Column: bg4c00151_si_002.xlsx-Fold_Change_-_Protein-Unnamed_11
Genes (690): A2M, AARS1, ABCE1, ABHD16A, ACAA2, ACADM, ACADSB, ACBD3, ACO2, ACOT2, ACP6, ACTA1, ACTA2, ACTB, ACTG1, ACTN1, ACTN4, ACTR1A, ADH1C, ADRM1, AFG3L2, AGA, AGPAT3, AHCYL1, AIMP1, AIMP2, AK3, AKR1B1, AKR1C4, ALCAM, ALDH1L2, ALDH2, ALDH5A1, ALDH6A1, ALDOA, ALDOB, ALG5, AMDHD1, ANP32A, ANPEP, ANXA1, ANXA2, ANXA3, ANXA4, ANXA5, ANXA6, ANXA7, ANXA8, AP2M1, APMAP, APOA1, APOC1, AQP1, ARCN1, ARF4, ARL8B, ARPC1B, ARPC2, ARPC4, ASAH1, ASL, ASPDH, ASS1, ATIC, ATL3, ATP1A1, ATP1B1, ATP2A1, ATP2A2, ATP2B1, ATP5F1A, ATP5F1B, ATP5F1C, ATP5F1E, ATP5MC2, ATP5MF, ATP5MK, ATP5PB, ATP5PD, ATP5PF, ATP5PO, ATP6V1A, ATP6V1B2, ATP6V1H, BCAP31, BHMT, BZW1, C3, C4B, CALU, CAND1, CAP1, CAPG, CAPN2, CAPNS1, CAPZA1, CAPZA2, CAV1, CAVIN1, CAVIN2, CBX3, CCAR2, CCT3, CCT4, CCT5, CCT7, CCT8, CD109, CD81, CD9, CDC42, CDH11, CDH2, CDIPT, CDK4, CKAP4, CKB, CKM, CLIC1, CLIC4, CLPP, CLTA, CLTC, CMBL, CNOT12, COL15A1, COL1A1, COL1A2, COL3A1, COL4A1, COL6A1, COL6A2, COLEC12, COLGALT1, COPA, COPB1, COPB2, COPG1, COPS3, COPS4, COX4I1, COX5A, COX5B, COX6B1, COXFA4, COXFA4L2, CPOX, CPQ, CPS1, CPT2, CRMP1, CRTAP, CRYAB, CRYZ, CS, CSPG4, CSRP1, CTH, CTHRC1, CTNNA1, CTNNB1, CTPS1, CTSA, CTSB, CTSD, CTSZ, CYB5B, CYB5R1, CYP11B2, DAD1, DAG1, DBI, DCN, DDAH2, DDB1, DDOST, DDX1, DECR1, DHRS1, DLAT, DLD, DNAJA2, DNAJC11, DNAJC3, DPAGT1, DPM3, DPP3, DPP4, DPYSL2, DPYSL3, DYNC1H1, ECHDC3, ECHS1, ECI1, EEF1A2, EEF1G, EEF2, EGFR, EHD1, EHD2, EHHADH, EIF2S1, EIF2S2, EIF3D, EIF3E, EIF4A1, EIF4B, ELOC, EMB, EMD, ENO1, ENO2, ENO3, EPB41L2, EPRS1, ERGIC1, ERLEC1, ERLIN2, ERO1A, ERP29, ERP44, ESYT1, ESYT2, ETFB, EWSR1, F2, FABP1, FABP7, FAF2, FAH, FAM162A, FAM3C, FBLN1, FDPS, FHL1, FHL2, FKBP10, FKBP1A, FKBP9, FLNA, FLNB, FN1, FSCN1, GAA, GAPDH, GAS1, GBA1, GCN1, GDI1, GLG1, GLI3, GLO1, GLUL, GORASP2, GOT2, GPC4, GPD2, GPX7, GPX8, GRPEL1, GSTA3, GSTA5, GSTM1, GSTT1, GSTT2B, H1-5, HADHA, HADHB, HBD, HCFC1, HDGF, HDLBP, HINT2, HIVEP1, HMGB1, HMGCS1, HMGCS2, HMGN2, HMOX1, HPD, HPX, HSP90AA1, HSP90AB1, HSP90B1, HSPA1A, HSPA2, HSPA5, HSPA8, HSPA9, HSPD1, HYOU1, IARS1, IDH2, IDH3A, IDH3G, IFITM3, IGF2R, IGLON5, IKBIP, ILK, INSRR, IQGAP1, ITGA1, ITGA2, ITGA5, ITGAV, ITGB1, ITPR3, JUP, KCTD12, KHSRP, KIF5B, KLK14, KPNB1, KRT1, KRT14, KRT16, KRT17, KRT5, KRT71, KRT72, KRT73, KRT76, KRT79, LAMA1, LAMA2, LAMB1, LAMB2, LAMC1, LAMP1, LARS1, LASP1, LDHA, LGALS1, LGALS3, LGMN, LIN7C, LMAN1, LMAN2, LONP1, LOX, LPP, LRCH1, LRP1, LRPAP1, LRRC59, LUM, MANF, MAOA, MAPK1, MAPK15, MBNL1, MCM4, MCM5, MDH2, MECR, MESD, MGST1, MICALL2, MIF, MLEC, MME, MPST, MRC2, MT-CO2, MTARC2, MTCH2, MTHFD1, MTHFD1L, MVP, MXRA7, MYADM, MYDGF, MYH4, MYH6, MYH8, MYH9, MYL1, MYL11, MYOF, NAE1, NARS1, NAXE, NCEH1, NDRG1, NDUFA10, NDUFB10, NDUFB11, NDUFS1, NDUFS6, NEDD4, NEFH, NEFL, NEFM, NIBAN1, NIBAN2, NIPSNAP3A, NME1, NOMO1, NPC2, NPEPPS, NPR3, NRBP1, NSDHL, NSF, NUCB1, NUCB2, NUTF2, OAT, OSBPL5, OSTC, OSTF1, OXCT1, P3H3, P3H4, P4HA1, P4HB, PACSIN2, PAICS, PALMD, PAPSS2, PC, PCCA, PCCB, PCK2, PCNA, PCYOX1, PDHA1, PDHB, PDIA3, PDIA4, PDIA6, PDLIM5, PGAM1, PGD, PGK1, PGRMC1, PGRMC2, PHB1, PKM, PLA2G15, PLD3, PLOD1, PLOD2, PLOD3, PLP1, PLP2, PLPBP, PLPP3, PLS3, PLSCR3, PLXNB2, PMP2, PMPCB, POFUT1, POGLUT3, PON3, PPIB, PPIC, PPP1CB, PPP2R1A, PRAF2, PRDX1, PRDX2, PRDX3, PRDX4, PREP, PRKCA, PRNP, PRRC1, PRSS8, PRX, PSAP, PSMA1, PSMA2, PSMA3, PSMA4, PSMA5, PSMA6, PSMA7, PSMB1, PSMB2, PSMB4, PSMB5, PSMB6, PSMB7, PSMC1, PSMC2, PSMC4, PSMD1, PSMD11, PSMD13, PSMD14, PSMD2, PSMD3, PSMD8, PSMD9, PSME1, PTGES2, PTGFRN, PTGIS, PTK7, PTMA, PTMS, PTN, PTPN1, PZP, RAB10, RAB13, RAB14, RAB18, RAB1A, RAB1B, RAB21, RAB35, RAB5A, RAB5B, RAB5C, RAB8A, RAB9A, RAC1, RARS1, RBM14, RBM3, RCN1, RCN2, RCN3, RDH11, RECK, REEP5, RER1, RGN, RHOA, RIDA, RNH1, RPL13A, RPL21, RPL22, RPL26, RPL27, RPL27A, RPL28, RPL30, RPL32, RPL36A, RPL7, RPL7A, RPL8, RPN1, RPN2, RPS13, RPS27, RPS28, RPS7, RRAGC, RRBP1, S100A10, S100A11, S100A4, S100A6, SACM1L, SAR1A, SARDH, SCAMP3, SCARB2, SCYL1, SDF2, SDHA, SDHB, SDHC, SDHD, SEC11A, SEC13, SEC22B, SEC23A, SEC23IP, SEC61A1, SEC61B, SEC62, SERPINB6, SERPINC1, SERPINE2, SERPINH1, SF3A1, SGCB, SGCD, SGPL1, SH3BGRL, SH3BGRL3, SKP1, SLC16A3, SLC25A1, SLC25A11, SLC25A12, SLC25A20, SLC25A24, SLC25A3, SLC25A4, SLC25A5, SLC2A1, SLC7A5, SMURF1, SNCG, SND1, SNX3, SORD, SPARC, SPCS1, SPCS2, SPRR1A, SQOR, SRPRA, SSBP1, STAM, STAM2, STIP1, STT3A, STT3B, STX12, STX7, SURF4, TAGLN, TAGLN2, TAGLN3, TARDBP, TARS1, TBCB, TBCD, TBL2, TECR, THBD, THBS1, THOP1, THY1, TKFC, TKT, TM9SF2, TM9SF3, TMED10, TMED3, TMED9, TMEM14C, TMEM43, TMEM63A, TMPRSS13, TMT1B, TMX1, TMX3, TOMM40, TOMM70, TPM4, TPP1, TPPP3, TPT1, TRAP1, TRRAP, TSPAN3, TSPAN31, TSPAN6, TUBB2B, TUBB3, TXNDC12, TXNDC5, UAP1L1, UBA1, UCHL1, UGDH, UGGT1, UGP2, UQCRC1, UQCRC2, UROC1, USP14, USP4, USP5, VAPA, VAPB, VAT1, VAT1L, VCP, VDAC2, VDAC3, VKORC1, VPS35, WDR1, YIF1A, YIPF5, ZFHX4, ZFPL1, ZMPSTE24

Column: bg4c00151_si_002.xlsx-Fold_Change_p_value-Unnamed_11
Genes (304): AARS1, ACO2, ACTB, ACTN1, ACTN4, ACTR1A, AFG3L2, AHCYL1, AIMP1, AKR1C4, ALCAM, ALDH5A1, ANPEP, ANXA1, ANXA2, ANXA3, ANXA4, ANXA5, ANXA6, ANXA7, ANXA8, AP2M1, APMAP, APOA1, AQP1, ARCN1, ARPC2, ASAH1, ATP1A1, ATP2A1, ATP2A2, ATP5F1A, ATP5F1B, ATP5PB, ATP6V1B2, BCAP31, BZW1, C3, CAND1, CAP1, CAPG, CAPN2, CAPNS1, CAVIN2, CCT3, CCT4, CCT7, CCT8, CD109, CKAP4, CKM, CLIC1, CLPP, CLTC, CNOT12, COL1A1, COL1A2, COL3A1, COL6A1, COLEC12, COPA, COPG1, COX4I1, CPQ, CPS1, CPT2, CRTAP, CRYAB, CRYZ, CS, CSPG4, CTNNB1, CTPS1, CTSA, CTSB, CTSD, CYB5B, CYB5R1, DAG1, DCN, DDB1, DDOST, DHRS1, DNAJC11, DNAJC3, DPP3, DPP4, DPYSL2, DPYSL3, DYNC1H1, ECI1, EEF1G, EEF2, EGFR, EHD1, EHD2, EIF2S2, EIF4A1, EIF4B, EMD, EPB41L2, EPRS1, ERGIC1, ERLIN2, ERO1A, ERP29, ERP44, ESYT1, ESYT2, FAH, FBLN1, FHL1, FHL2, FKBP10, FKBP9, FLNA, FLNB, FN1, GAPDH, GCN1, GLG1, GOT2, GPD2, HADHA, HCFC1, HMOX1, HPD, HSP90B1, HSPA1A, HSPA2, HSPA5, HSPA8, HSPA9, HSPD1, HYOU1, IARS1, IDH2, IDH3A, IKBIP, ILK, IQGAP1, ITGA1, ITGA2, ITGA5, ITGAV, ITGB1, JUP, KHSRP, KIF5B, KPNB1, KRT16, LAMC1, LARS1, LASP1, LDHA, LGALS1, LGALS3, LMAN1, LMAN2, LONP1, LPP, LRP1, LRPAP1, LUM, MAOA, MDH2, MECR, MESD, MLEC, MME, MTARC2, MTCH2, MTHFD1L, MYH4, MYH9, MYL1, MYOF, NDUFS1, NEDD4, NEFH, NEFL, NEFM, NIBAN2, NOMO1, NPR3, NSDHL, NSF, NUCB2, OAT, OXCT1, P3H3, P3H4, P4HA1, P4HB, PACSIN2, PAICS, PC, PCCA, PCK2, PCYOX1, PDHA1, PDHB, PDIA3, PDIA4, PDIA6, PDLIM5, PGK1, PKM, PLD3, PLOD1, PLOD2, PLOD3, PLP1, PLS3, PLXNB2, PPIB, PPIC, PPP2R1A, PRAF2, PRDX4, PREP, PRKCA, PRNP, PRX, PSAP, PSMA2, PSMA3, PSMA6, PSMA7, PSMB4, PSMB5, PSMC2, PSMD13, PSMD2, PSMD3, PTGES2, PTGFRN, PTGIS, PTK7, RAB10, RAB1A, RAB21, RAB5B, RAC1, RARS1, RCN2, RECK, REEP5, RPL27A, RPN1, RPN2, RRBP1, SARDH, SDF2, SDHA, SEC13, SEC22B, SEC61A1, SEC61B, SEC62, SERPINB6, SERPINH1, SF3A1, SGCD, SGPL1, SKP1, SLC25A11, SLC25A24, SLC25A3, SLC25A4, SLC2A1, SLC7A5, SND1, SNX3, SPARC, STIP1, STT3A, STX12, TAGLN, TAGLN2, TARS1, THBS1, THOP1, TM9SF3, TMED10, TMEM14C, TMEM43, TOMM40, TPM4, TXNDC5, UAP1L1, UGDH, UGGT1, UGP2, UQCRC2, USP4, VAPB, VAT1, VCP, VDAC2, VDAC3, VPS35, WDR1, ZMPSTE24
Column: 41556_2022_1072_MOESM17_ESM.xlsx-f_P1D5_cellchat_net-receptor; 41556_2022_1072_MOESM17_ESM.xlsx-f_P2D5_cellchat_net-receptor; 41556_2022_1072_MOESM9_ESM.xlsx-P1D5_cellchat_net-receptor; 41556_2022_1072_MOESM9_ESM.xlsx-P2D5_cellchat_net-receptor
Caption: Results from CellChat
Genes (9): ESAM, CD4, FPR1, ICAM2, CD8B, CD8A, CD226, CD74, LILRB1

Column: 41556_2022_1072_MOESM17_ESM.xlsx-f_P2D1_cellchat_net-ligand; 41556_2022_1072_MOESM9_ESM.xlsx-P2D1_cellchat_net-ligand
Caption: Results from CellChat
Genes (10): ANXA1, ITGB2, HLA-F, HLA-A, PF4, ICAM2, HLA-B, THBS1, LCK, HLA-C

Column: 41556_2022_1072_MOESM17_ESM.xlsx-f_P2D1_cellchat_net-receptor; 41556_2022_1072_MOESM9_ESM.xlsx-P2D1_cellchat_net-receptor
Caption: Results from CellChat
Genes (7): FPR1, CD8B, CXCR3, CD47, ICAM2, CD36, CD8A

Column: 41556_2022_1072_MOESM17_ESM.xlsx-f_P2D5_cellchat_net-ligand; 41556_2022_1072_MOESM9_ESM.xlsx-P2D5_cellchat_net-ligand
Caption: Results from CellChat
Genes (17): HLA-DRB1, HLA-DQA1, HLA-B, HLA-C, ITGB2, HLA-DMA, HLA-DPA1, HLA-A, ICAM2, HLA-DQA2, ANXA1, LCK, HLA-DMB, HLA-DPB1, ESAM, HLA-F, APP

Column: 41556_2022_1072_MOESM3_ESM.xlsx-Supplementary_Table_1-Unnamed_0
Caption: cell type (Fig. 2d, second row; for all cell types, see Extended Data Fig. **1**)  Supplementary Tables 1–15. Each tab is a Supplementary table, and descriptions and captions are provided in the tabs
Genes (187): MAPK3, HEBP1, CCL28, RGS2, AKT3, DGKA, PRKACA, RASGRF2, PIK3R5, RAMP1, GPR132, PTGER4, PTGIR, CAMK4, CXCR6, CREB1, S1PR1, PLCB2, PTAFR, RGS18, ITPR2, GRK5, PRKAR1A, CCL20, CXCL1, GHRL, ADRB2, RHOG, GPR18, F2R, ARHGEF18, INSL3, CCR5, PTGER2, CNR2, GNAZ, PRKCD, TIAM1, GNB1, HRH2, MAP2K2, PPP3CA, ITSN1, RGS19, PDE4D, ADCY7, RHOC, RAC1, CDK1, CCR6, RASGRP1, PRKACB, CCR2, GNA13, PDE4B, RPS6KA3, C5AR1, FGD2, GPR68, HCAR3, GIPR, PTCH1, GNG2, PRKAR2A, MC1R, TBXA2R, ARHGEF3, ANXA1, PPP3R1, GPR65, PPP3CB, PRKCA, GNB5, GNG5, PIK3CA, PDPK1, CCR1, MGLL, AKAP13, ROCK2, CXCL16, CXCR3, P2RY10, RAF1, HCAR2, P2RY13, CXCL5, NMB, PTGDR, DGKH, PIK3CG, PPP2CB, CXCL3, DGKE, GNA15, VAV3, PDE3B, HRH1, PLCB1, GNAI2, FGD3, RGS9, PIK3R3, C3AR1, RAC2, CXCL10, APP, RHOA, PDE8A, FFAR2, NMUR1, FPR2, RGS1, WNT2B, OXT, ARHGEF9, DGKQ, SCT, GPR55, POMC, CXCR4, CCR7, PRKAR2B, ADM, DAGLB, GNAO1, GNG7, CCL3, AKT1, SOS1, MAPK1, CYSLTR1, ITPR3, OPN3, LPAR1, CXCL2, LPAR6, CXCR5, GPBAR1, KRAS, RHOB, TRIO, GNAL, SOS2, GNGT2, FZD5, GNG11, ARHGEF12, CCL5, PIK3R1, PRKCE, GNB4, ABR, PDE1B, DGKD, RGS17, MAPK7, S1PR4, ROCK1, CCR10, PRKCH, XCL1, XCL2, ADCY9, PF4, PRKCB, LTB4R, RPS6KA1, CX3CR1, AKT2, PPBP, CD55, S1PR3, PNOC, VIPR2, CCL4, GNAQ, PDE7A, CCL2, FGD4, WNT10A, S1PR5, HBEGF, CCR4, KALRN, PREX1, FPR1

Column: 41556_2022_1072_MOESM3_ESM.xlsx-Supplementary_Table_2-Unnamed_0
Caption: cell type (Fig. 2d, second row; for all cell types, see Extended Data Fig. **1**)  Supplementary Tables 1–15. Each tab is a Supplementary table, and descriptions and captions are provided in the tabs
Genes (156): GNG5, LPAR6, PIK3R1, PRKCE, CNR2, AKT2, PRKCB, GNAZ, AKT1, CCL20, OXT, CXCL5, VAV3, RGS17, P2RY10, GPR18, CCR5, PTGER2, AKAP13, RGS18, PTGER4, CCL28, C3AR1, VIPR2, GNG2, PIK3R5, RAMP1, DAGLB, SCT, DGKH, RASGRP1, FGD3, MC1R, HRH1, LPAR1, ARHGEF12, NMUR1, PDE7A, GIPR, CCR6, PRKCD, TRIO, GPR132, HEBP1, GPR65, RGS9, XCL2, ITPR3, PIK3CA, SOS2, APP, CCL5, GNG7, GNA15, PRKCA, ARHGEF18, DGKD, PLCB1, GPR68, CXCR5, PDE8A, F2R, PDE1B, PF4, CXCL16, PLCB2, RASGRF2, TIAM1, PTGIR, CXCL1, CYSLTR1, PREX1, CXCL10, PTAFR, CXCR6, TBXA2R, CCR7, GRK5, ITSN1, ROCK1, ADRB2, HCAR2, GNB5, C5AR1, ANXA1, HRH2, DGKQ, HCAR3, GNB1, FFAR2, RGS19, PIK3CG, GNA13, GNG11, RHOG, ABR, ARHGEF3, PDE4B, CCR10, GNB4, PIK3R3, FPR2, LTB4R, RHOA, DGKA, SOS1, S1PR5, P2RY13, CCR4, GNGT2, RGS1, CXCR4, RAC2, OPN3, RHOB, RGS2, RAC1, CXCL3, INSL3, PTGDR, ADCY7, NMB, S1PR4, ITPR2, GNAI2, FPR1, PNOC, GPR55, FGD4, PDE3B, XCL1, S1PR1, CCR2, PDE4D, ADCY9, POMC, FGD2, GHRL, ROCK2, GPBAR1, PDPK1, GNAQ, KALRN, S1PR3, PRKCH, PPBP, ADM, CXCL2, DGKE, CCR1, ARHGEF9, GNAL, CXCR3, AKT3, MGLL, RHOC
------------------------
Task statement — Tally the lines of the listing that contain "receptor" and give the tally alone.

Answer area — 2